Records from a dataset
A KEGG organism pathway
Organism: Vibrio parahaemolyticus O1:Kuk FDA_R31 (Prokaryotes > Bacteria > other Gammaproteobacteria > Vibrio)

## Reaction sequence 1
Step 1: GTP => 2,5-Diamino-6-(5-phospho-D-ribosylamino)pyrimidin-4(3H)-one. GTP + 4 H2O <=> Formate + 2,5-Diamino-6-(5-phospho-D-ribosylamino)pyrimidin-4(3H)-one + 2 Orthophosphate (R00425, EC 3.5.4.25). Catalysed by GTP cyclohydrolase II: M634_11815, M634_18230; 3,4-dihydroxy 2-butanone 4-phosphate synthase / GTP cyclohydrolase II: M634_05325.
Step 2: 2,5-Diamino-6-(5-phospho-D-ribosylamino)pyrimidin-4(3H)-one => 5-Amino-6-(5'-phosphoribosylamino)uracil. 2,5-Diamino-6-(5-phospho-D-ribosylamino)pyrimidin-4(3H)-one + H2O <=> 5-Amino-6-(5'-phosphoribosylamino)uracil + Ammonia (R03459, EC 3.5.4.26). Catalysed by diaminohydroxyphosphoribosylaminopyrimidine deaminase / 5-amino-6-(5-phosphoribosylamino)uracil reductase: ribD (M634_05315).
Step 3: 5-Amino-6-(5'-phosphoribosylamino)uracil => 5-Amino-6-(5'-phospho-D-ribitylamino)uracil. 5-Amino-6-(5'-phospho-D-ribitylamino)uracil + NADP+ <=> 5-Amino-6-(5'-phosphoribosylamino)uracil + NADPH + H+ (R03458, EC 1.1.1.193). Catalysed by diaminohydroxyphosphoribosylaminopyrimidine deaminase / 5-amino-6-(5-phosphoribosylamino)uracil reductase: ribD.
Step 4: 5-Amino-6-(5'-phospho-D-ribitylamino)uracil => 5-Amino-6-(1-D-ribitylamino)uracil. 5-Amino-6-(5'-phospho-D-ribitylamino)uracil + H2O <=> 5-Amino-6-(1-D-ribitylamino)uracil + Orthophosphate (R07280, EC 3.1.3.104). Catalysed by FMN hydrolase / 5-amino-6-(5-phospho-D-ribitylamino)uracil phosphatase: M634_01420.
Step 5: New starting compound: D-Ribulose 5-phosphate => L-3,4-Dihydroxybutan-2-one 4-phosphate. D-Ribulose 5-phosphate <=> L-3,4-Dihydroxybutan-2-one 4-phosphate + Formate (R07281, EC 4.1.99.12). Catalysed by 3,4-dihydroxy 2-butanone 4-phosphate synthase: M634_20320; 3,4-dihydroxy 2-butanone 4-phosphate synthase / GTP cyclohydrolase II: M634_05325.
Step 6: 5-Amino-6-(1-D-ribitylamino)uracil + L-3,4-Dihydroxybutan-2-one 4-phosphate => 6,7-Dimethyl-8-(D-ribityl)lumazine. 5-Amino-6-(1-D-ribitylamino)uracil + L-3,4-Dihydroxybutan-2-one 4-phosphate <=> 6,7-Dimethyl-8-(D-ribityl)lumazine + 2 H2O + Orthophosphate (R04457, EC 2.5.1.78). Catalysed by 6,7-dimethyl-8-ribityllumazine synthase: ribH (M634_05330).
Step 7: 6,7-Dimethyl-8-(D-ribityl)lumazine => Riboflavin. 2 6,7-Dimethyl-8-(D-ribityl)lumazine <=> Riboflavin + 5-Amino-6-(1-D-ribitylamino)uracil (R00066, EC 2.5.1.9). Catalysed by riboflavin synthase: M634_05320, M634_09940.
Step 8: Riboflavin => FMN. ATP + Riboflavin <=> ADP + FMN (R00549, EC 2.7.1.26). Catalysed by riboflavin kinase / FMN adenylyltransferase: M634_04540.
Step 9: FMN => FAD. ATP + FMN <=> Diphosphate + FAD (R00161, EC 2.7.7.2). Catalysed by riboflavin kinase / FMN adenylyltransferase: M634_04540.

## Further reactions
* FMN => Riboflavin. FMN + H2O <=> Riboflavin + Orthophosphate (R00548, EC 3.1.3.102). Catalysed by FMN hydrolase / 5-amino-6-(5-phospho-D-ribitylamino)uracil phosphatase: M634_01420.
* Riboflavin => Reduced riboflavin. Reduced riboflavin + NADP+ <=> Riboflavin + NADPH + H+ (R05707, EC 1.5.1.41). Catalysed by NAD(P)H-flavin reductase: fre (M634_01515).
* FMN => Reduced FMN. Reduced FMN + NAD+ <=> FMN + NADH + H+ (R05705, EC 1.5.1.41). Catalysed by NAD(P)H-flavin reductase: fre.
* Dimethylallyl phosphate + Reduced FMN => Prenylated FMNH2. Dimethylallyl phosphate + Reduced FMN <=> Prenylated FMNH2 + Orthophosphate (R11225, EC 2.5.1.129). Catalysed by flavin prenyltransferase: M634_03560.
* FMN => Reduced FMN. Reduced FMN + NADP+ <=> FMN + NADPH + H+ (R05706, EC 1.5.1.38). Catalysed by FMN reductase (NADPH): M634_17430.
* Riboflavin => Reduced riboflavin. Reduced riboflavin + NAD+ <=> Riboflavin + NADH + H+ (R09750, EC 1.5.1.41). Catalysed by NAD(P)H-flavin reductase: fre.
* Dimethylallyl diphosphate => Dimethylallyl phosphate. Dimethylallyl diphosphate + H2O <=> Dimethylallyl phosphate + Orthophosphate (R12896, EC 3.6.1.-). Catalysed by ADP-ribose diphosphatase: nudF (M634_04045), M634_22975, M634_19280.
* Prenol => Dimethylallyl phosphate. Prenol + ATP <=> Dimethylallyl phosphate + ADP (R12897, EC 2.7.1.-). Catalysed by hydroxyethylthiazole kinase: M634_18715.

Name of this pathway: Riboflavin metabolism - Vibrio parahaemolyticus O1:Kuk FDA_R31
KEGG pathway vpf00740
Class: Metabolism > Metabolism of cofactors and vitamins

## Modules complete in this genome
* Riboflavin biosynthesis, plants and bacteria, GTP => riboflavin/FMN/FAD (M00125)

What is required: Gather all lines with the string "NADH" from the data.

Answer box:
* FMN => Reduced FMN. Reduced FMN + NAD+ <=> FMN + NADH + H+ (R05705, EC 1.5.1.41). Catalysed by NAD(P)H-flavin reductase: fre.
* Riboflavin => Reduced riboflavin. Reduced riboflavin + NAD+ <=> Riboflavin + NADH + H+ (R09750, EC 1.5.1.41). Catalysed by NAD(P)H-flavin reductase: fre.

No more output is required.